Guia rápido: configurações recomendadas (resumo operacional)
- Atualizações: automáticas ativadas para sistema e apps; reiniciar quando solicitado.
- Bloqueio de tela: PIN de 6+ dígitos ou senha; bloqueio imediato ou em até 1 minuto; biometria como conveniência, não como única proteção.
- Notificações: ocultar conteúdo sensível na tela bloqueada.
- Criptografia: garantir que está ativa (principalmente em notebooks).
- Backup: automático na nuvem + cópia periódica em disco externo (quando possível); testar restauração ocasionalmente.
Procedimento de emergência: se você suspeitar que o dispositivo foi comprometido
Este procedimento foca no dispositivo em si (sem entrar em detalhes de golpes por mensagens ou e-mails).

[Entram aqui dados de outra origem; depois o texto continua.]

One subsystem of AGORA2 Staphylococcus aureus M0871, a genome-scale metabolic model of Staphylococcus aureus M0871, version 2.01: 33 reactions and 26 genes.

1. (S)-2-methylbutanoyl-CoA:enzyme N6-(dihydrolipoyl)lysine S-(2-methylbutanoyl)transferase, EC 2.3.1.168
   2-methylbutanoyl-CoA(4-) + dihydrolipoamide <-> S-(2-Methylbutanoyl)-dihydrolipoamide + CoA  (cytosol)
   Genes: B465_RS10930
   MetaNetX MNXR80058

2. 3-methylbutanoyl-CoA:enzyme N6-(dihydrolipoyl)lysine, EC 2.3.1.168
   dihydrolipoamide + Isovaleryl-CoA <-> S-(2-Methylbutanoyl)-dihydrolipoamide + CoA  (cytosol)
   Genes: B465_RS10930
   MetaNetX MNXR80105

3. LPAMMBT2, EC 1.2.4.4
   2-Methyl-1-hydroxybutyl-TPP + lipoamide <-> S-(2-Methylbutanoyl)-dihydrolipoamide + Thiamine diphosphate  (cytosol)
   Genes: B465_RS10940 and B465_RS10935
   MetaNetX MNXR80309

4. Branched-chain alpha-keto acid dehydrogenase, E1 component, beta subunit (EC 1.2.4.4)
   3-methyl-2-oxobutanoate + H+ + Thiamine diphosphate -> 2-Methyl-1-hydroxypropyl-TPP + CO2  (cytosol)
   Genes: B465_RS10940 and B465_RS10935
   MetaNetX MNXR75110

5. LPAMMPT, EC 1.2.4.4
   2-Methyl-1-hydroxypropyl-TPP + lipoamide <-> S-(2-Methylpropanoyl)-dihydrolipoamide + Thiamine diphosphate  (cytosol)
   Genes: B465_RS10940 and B465_RS10935
   MetaNetX MNXR80306

6. 2-methylpropanoyl-coa[c]:enzyme N6-(dihydrolipoyl)lysine, EC 2.3.1.168
   dihydrolipoamide + isobutyryl-CoA(4-) <-> S-(2-Methylpropanoyl)-dihydrolipoamide + CoA  (cytosol)
   Genes: B465_RS10930
   MetaNetX MNXR79575

7. 3 methyl 2 oxopentanoate decarboxylase, EC 1.2.4.4
   3-methyl-2-oxopentanoate + H+ + Thiamine diphosphate -> 2-Methyl-1-hydroxybutyl-TPP + CO2  (cytosol)
   Genes: B465_RS10935 and B465_RS10940
   MetaNetX MNXR80308

8. 4-methyl-2-oxopentanoate decarboxylase, EC 1.2.4.4
   4-methyl-2-oxopentanoate + H+ + Thiamine diphosphate -> 3-Methyl-1-hydroxybutyl-TPP + CO2  (cytosol)
   Genes: B465_RS10935 and B465_RS10940
   MetaNetX MNXR75112

9. LPAMMBT, EC 1.2.4.4
   3-Methyl-1-hydroxybutyl-TPP + lipoamide <-> S-(3-Methylbutanoyl)-dihydrolipoamide + Thiamine diphosphate  (cytosol)
   Genes: B465_RS10940 and B465_RS10935
   MetaNetX MNXR80307

10. (S)-2-Aceto-2-hydroxybutanoate pyruvate-lyase (carboxylating), EC 2.2.1.6
   2-Oxobutanoate + Hydroxy ethyl Thiamin diphosphate <-> (S)-2-Aceto-2-hydroxybutanoate + Thiamine diphosphate  (cytosol)
   Genes: 1213729.3.1939_6.peg or 1213729.3.1940_7.peg
   MetaNetX MNXR79679

11. (S)-2-Aceto-2-hydroxybutanoate isomerase, EC 1.1.1.86, 5.4.99.3
   (S)-2-Aceto-2-hydroxybutanoate <-> (R)-3-Hydroxy-3-methyl-2-oxopentanoate  (cytosol)
   Genes: B465_RS13845
   MetaNetX MNXR76597

12. (R)-2,3-Dihydroxy-3-methylpentanoate:NADP+ oxidoreductase, EC 1.1.1.86
   (R)-2,3-Dihydroxy-3-methylpentanoate + NADP+ <-> (R)-3-Hydroxy-3-methyl-2-oxopentanoate + H+ + NADPH  (cytosol)
   Genes: B465_RS13845
   MetaNetX MNXR83171

13. ketol-acid reductoisomerase (2-Acetolactate), EC 1.1.1.86
   (S)-2-Aceto-2-hydroxybutanoate + H+ + NADPH <-> (R)-2,3-Dihydroxy-3-methylpentanoate + NADP+  (cytosol)
   Genes: 1213729.3.1941.peg

14. Dihydroxy-acid dehydratase (2,3-dihydroxy-3-methylpentanoate), EC 4.2.1.9
   (R)-2,3-Dihydroxy-3-methylpentanoate -> 3-methyl-2-oxopentanoate + H2O  (cytosol)
   Genes: 1213729.3.1938.peg
   MetaNetX MNXR79704

15. Isoleucine Transaminase, EC 2.6.1.42
   2-Oxoglutarate + L-isoleucine <-> 3-methyl-2-oxopentanoate + L-glutamate  (cytosol)
   Genes: 1213729.3.476_18.peg
   Rhea 24804; KEGG R02199; MetaNetX MNXR96228

16. Leucine Transaminase, EC 2.6.1.42, 2.6.1.6, 2.6.1.67
   2-Oxoglutarate + L-leucine <-> 4-methyl-2-oxopentanoate + L-glutamate  (cytosol)
   Genes: 1213729.3.476_18.peg
   Rhea 18324; KEGG R01090; MetaNetX MNXR96229

17. Valine Transaminase, EC 2.6.1.42, 2.6.1.6
   2-Oxoglutarate + L-valine <-> 3-methyl-2-oxobutanoate + L-glutamate  (cytosol)
   Genes: 1213729.3.476_18.peg
   KEGG R01214; MetaNetX MNXR96230

18. 3-methyl-2-oxobutanoate synthase, EC 2.3.3.13, 4.1.3.12
   3-Carboxy-3-hydroxy-4-methylpentanoate + CoA + H+ <-> 3-methyl-2-oxobutanoate + Acetyl-CoA + H2O  (cytosol)
   Genes: 1213729.3.1942.peg
   MetaNetX MNXR3135

19. pyruvatethiamin diphosphate acetaldehydetransferase, EC 2.2.1.6
   H+ + Pyruvate + Thiamine diphosphate -> CO2 + Hydroxy ethyl Thiamin diphosphate  (cytosol)
   Genes: B465_RS04765 or (B465_RS13840 and B465_RS13835) or B465_RS14620 or (B465_RS08695 and B465_RS08690)
   MetaNetX MNXR73600

20. 2-Acetolactate pyruvate-lyase (carboxylating), EC 2.2.1.6
   (S)-2-Acetolactate + Thiamine diphosphate <-> Hydroxy ethyl Thiamin diphosphate + Pyruvate  (cytosol)
   Genes: 1213729.3.1939_6.peg or 1213729.3.1940_7.peg
   MetaNetX MNXR70454

21. Lipoamide synthase, EC 1.2.4.1
   S-Acetyldihydrolipoamide + Thiamine diphosphate -> Hydroxy ethyl Thiamin diphosphate + lipoamide  (cytosol)
   Genes: B465_RS08690 and B465_RS08695
   MetaNetX MNXR79609

22. (S)-2-methylbutanoyl-CoA:oxygen 2,3-oxidoreductase, EC 1.3.8.1
   2 2-methylbutanoyl-CoA(4-) + O2 -> 2 2-methylcrotonoyl-CoA(4-) + 2 H2O  (cytosol)
   Genes: B465_RS04700 or B465_RS14985
   MetaNetX MNXR79601

23. dihydroxy-acid dehydratase (2,3-dihydroxy-3-methylbutanoate), EC 4.2.1.9
   (R)-2,3-Dihydroxy-3-methylbutanoate -> 3-methyl-2-oxobutanoate + H2O  (cytosol)
   Genes: 1213729.3.1938.peg
   MetaNetX MNXR68691

24. 3 hydroxyisobutyrate dehydrogenase, EC 1.1.1.31
   3-hydroxy-2-methylpropanoate + NAD+ -> 2-methyl-3-oxopropanoate + H+ + NADH  (cytosol)
   Genes: B465_RS15290 or B465_RS04975
   MetaNetX MNXR2960

25. (2R,3S)-3-methylmalate:NAD+ oxidoreductase
   D-erythro-3-Methylmalate + NAD+ -> 2-Oxobutanoate + CO2 + NADH  (cytosol)
   Genes: 1213729.3.1943.peg

26. 3-isopropylmalate dehydrogenase (EC 1.1.1.85)
   3-Carboxy-2-hydroxy-4-methylpentanoate + NAD+ <-> 3-Carboxy-4-methyl-2-oxopentanoate + H+ + NADH  (cytosol)
   Genes: 1213729.3.1943.peg
   MetaNetX MNXR3132

27. 2-Oxo-4-methyl-3-carboxypentanoate decarboxylation, EC 1.1.1.85
   3-Carboxy-4-methyl-2-oxopentanoate + H+ -> 4-methyl-2-oxopentanoate + CO2  (cytosol)
   MetaNetX MNXR3962

28. 3-isopropylmalate dehydratase, EC 4.2.1.33
   3-Carboxy-2-hydroxy-4-methylpentanoate <-> 2-Isopropylmaleate + H2O  (cytosol)
   Genes: 1213729.3.1944_15.peg or 1213729.3.1945_16.peg
   MetaNetX MNXR3134

29. 2-isopropylmalate hydratase, EC 4.2.1.33
   2-Isopropylmaleate + H2O <-> 3-Carboxy-3-hydroxy-4-methylpentanoate  (cytosol)
   Genes: 1213729.3.1944_15.peg or 1213729.3.1945_16.peg
   MetaNetX MNXR3133

30. ketol-acid reductoisomerase (2,3-dihydroxy-3-methylbutanoate), EC 1.1.1.86
   (R)-2,3-Dihydroxy-3-methylbutanoate + NADP+ <-> (S)-2-Acetolactate + H+ + NADPH  (cytosol)
   Genes: 1213729.3.1941.peg
   MetaNetX MNXR69294

31. (S)-2-Acetolactate isomerase, EC 5.4.99.3, 1.1.1.86
   (S)-2-Acetolactate <-> 2-Oxo-3-hydroxyisovalerate  (cytosol)
   Genes: 1213729.3.1941.peg
   MetaNetX MNXR74397

32. ketol-acid reductoisomerase (2,3-dihydroxy-3-methylbutanoate), EC 1.1.1.86
   (R)-2,3-Dihydroxy-3-methylbutanoate + NADP+ <-> 2-Oxo-3-hydroxyisovalerate + H+ + NADPH  (cytosol)
   Genes: 1213729.3.1941.peg
   MetaNetX MNXR74267

33. 2-Methylacetyl-CoA thiolase, EC 2.3.1.16
   2-methylacetoacetyl-CoA(4-) + CoA -> Acetyl-CoA + Propanoyl-CoA  (cytosol)
   Genes: B465_RS06605 or B465_RS04970 or B465_RS05565
   MetaNetX MNXR342

Genes: B465_RS13845, B465_RS10930, B465_RS10940, B465_RS10935, 1213729.3.1942.peg, 1213729.3.1939_6.peg, 1213729.3.1940_7.peg, B465_RS04765, B465_RS13840, B465_RS13835, B465_RS14620, B465_RS08695, B465_RS08690, B465_RS04700, B465_RS14985, 1213729.3.1941.peg, 1213729.3.1938.peg, B465_RS15290, B465_RS04975, 1213729.3.476_18.peg, 1213729.3.1943.peg, 1213729.3.1944_15.peg, 1213729.3.1945_16.peg, B465_RS06605, B465_RS04970, B465_RS05565

Subsystem: Valine, leucine, and isoleucine metabolism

Se você notar sinais como aquecimento anormal constante, consumo de bateria muito acima do normal, apps desconhecidos, permissões estranhas ou travamentos frequentes, faça uma resposta em camadas:
- 1) Desconecte: desligue Wi-Fi e dados móveis temporariamente para reduzir comunicação com serviços suspeitos.
- 2) Atualize: verifique atualizações do sistema e dos apps (muitas correções removem vetores de exploração conhecidos).
- 3) Revise apps instalados: remova o que você não reconhece ou não usa, especialmente se foi instalado recentemente.
- 4) Faça backup do essencial: priorize fotos e documentos, evitando copiar executáveis desconhecidos no computador.
- 5) Restauração: se o problema persistir, considere restaurar o dispositivo para padrão de fábrica e reinstalar apenas o necessário, recuperando dados do backup.
Ao restaurar, o objetivo é voltar a um estado limpo. Por isso, é importante ter backups organizados e saber exatamente o que recuperar.